El árbol de oro es la historia de un chico que tiene acceso a un lugar al que lo demás no tienen y donde ve algo que otros no pueden ver. El sitio es significativo: allí se guardan los libros de lectura de una clase. Ivo es -autorizado por la maestra- es custodio de las letras. Y desde el allí, desde una ranura de la terracita donde se guardan los libros, puede ver un árbol de oro. El narrador, una compañera de Ivo, admite que hay otros chicos que poseen mayores méritos académicos que ameritarían tal deber. Pero Ivo ejerce una atracción sobre sus compañeros -y al parecer no sólo sobre ellos- fundada no en la inteligencia ni la gracia, sino en una característica difusa que su compañero admite no puede precisar.
Aquí hay un símil entre lo que Ivo ve, que posee también algunas propiedades difusas, se va renovando; y los que sus compañeros -y la maestra- ven en el.

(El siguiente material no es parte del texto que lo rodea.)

Cardiolipin Biosynthesis CL(13:0/14:0/i-22:0/24:0) (SMP0225861)

Organism: Homo sapiens
Category: Metabolite Pathway / Metabolic

Summary
Cardiolipin (CL) is an important component of the inner mitochondrial membrane where it constitutes about 20% of the total lipid composition. It is essential for the optimal function of numerous enzymes that are involved in mitochondrial energy metabolism (Wikipedia). Cardiolipin biosynthesis occurs mainly in the mitochondria, but there also exists an alternative synthesis route for CDP-diacylglycerol that takes place in the endoplasmic reticulum. This second route may supplement this pathway. All membrane-localized enzymes are coloured dark green in the image. First, dihydroxyacetone phosphate (or glycerone phosphate) from glycolysis is used by the cytosolic enzyme glycerol-3-phosphate dehydrogenase [NAD(+)] to synthesize sn-glycerol 3-phosphate. Second, the mitochondrial outer membrane enzyme glycerol-3-phosphate acyltransferase esterifies an acyl-group to the sn-1 position of sn-glycerol 3-phosphate to form 1-acyl-sn-glycerol 3-phosphate (lysophosphatidic acid or LPA). Third, the enzyme 1-acyl-sn-glycerol-3-phosphate acyltransferase converts LPA into phosphatidic acid (PA or 1,2-diacyl-sn-glycerol 3-phosphate) by esterifying an acyl-group to the sn-2 position of the glycerol backbone. PA is then transferred to the inner mitochondrial membrane to continue cardiolipin synthesis. Fourth, magnesium-dependent phosphatidate cytidylyltransferase catalyzes the conversion of PA into CDP-diacylglycerol. Fifth, CDP-diacylglycerol--glycerol-3-phosphate 3-phosphatidyltransferase synthesizes phosphatidylglycerophosphate (PGP). Sixth, phosphatidylglycerophosphatase and protein-tyrosine phosphatase dephosphorylates PGP to form phosphatidylglycerol (PG). Last, cardiolipin synthase catalyzes the synthesis of cardiolipin by transferring a phosphatidyl group from a second CDP-diacylglycerol to PG. It requires a divalent metal cation cofactor.

References
PMID 16678169, PMID 21173190, PMID 22409430, PMID 18238778, PMID 16460752, PMID 24549054, PMID 7772607, PMID 14702039, PMID 17974005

Ivo desaparece y, tras algún tiempo, su compañera encuentra el árbol de oro, antes inexistente, ahora de pie y a dedicado a Ivo. Tal vez la compañera encontró aquello que diferenciaba a Ivo, aquello que despertaba su atención y la de los demás.

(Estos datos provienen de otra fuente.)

## Modules complete in this genome
  Pyrimidine ribonucleotide biosynthesis, UMP => UDP/UTP,CDP/CTP (M00052)
  beta-Oxidation, acyl-CoA synthesis (M00086)
  Glycolysis, core module involving three-carbon compounds (M00002)
  PRPP biosynthesis, ribose-5P => PRPP (M00005)
  Pentose phosphate pathway, oxidative phase, glucose-6P => ribulose-5P (M00006)
  Coenzyme A biosynthesis, pantothenate => CoA (M00120)
  Phosphate acetyltransferase-acetate kinase pathway, acetyl-CoA => acetate (M00579)
  Sulfur reduction, sulfur => sulfide (M00986)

Me gustaría trazar un último paralelismo, y es con otra obra de Matute: El polizón de “Ulises”. En ambos textos se hace uso del lugar en que un niño hace uso de su imaginación. En el caso del Polizón, Matute utiliza un desván de una casa; ahora un altillo en una escuela rural. Ambos son símbolos de la inocencia perdida. Y en ambos existe un espejo -en el Polizón un prófugo al que Jujú debe prestar ayuda, y en este caso unos chicos que dudan de la existencia de un objeto- que devuelve al niño la imagen de una persona que ya no es tal. Ivo desaparece tras ser cuestionado por la narradora, Jujú se hace hombre tras un desengaño: la imagen del espejo nunca es inocente. La narradora, al volver al pueblo y descubrir el árbol, no vio su imagen en el espejo, vio a a Ivo, como no la había visto antes.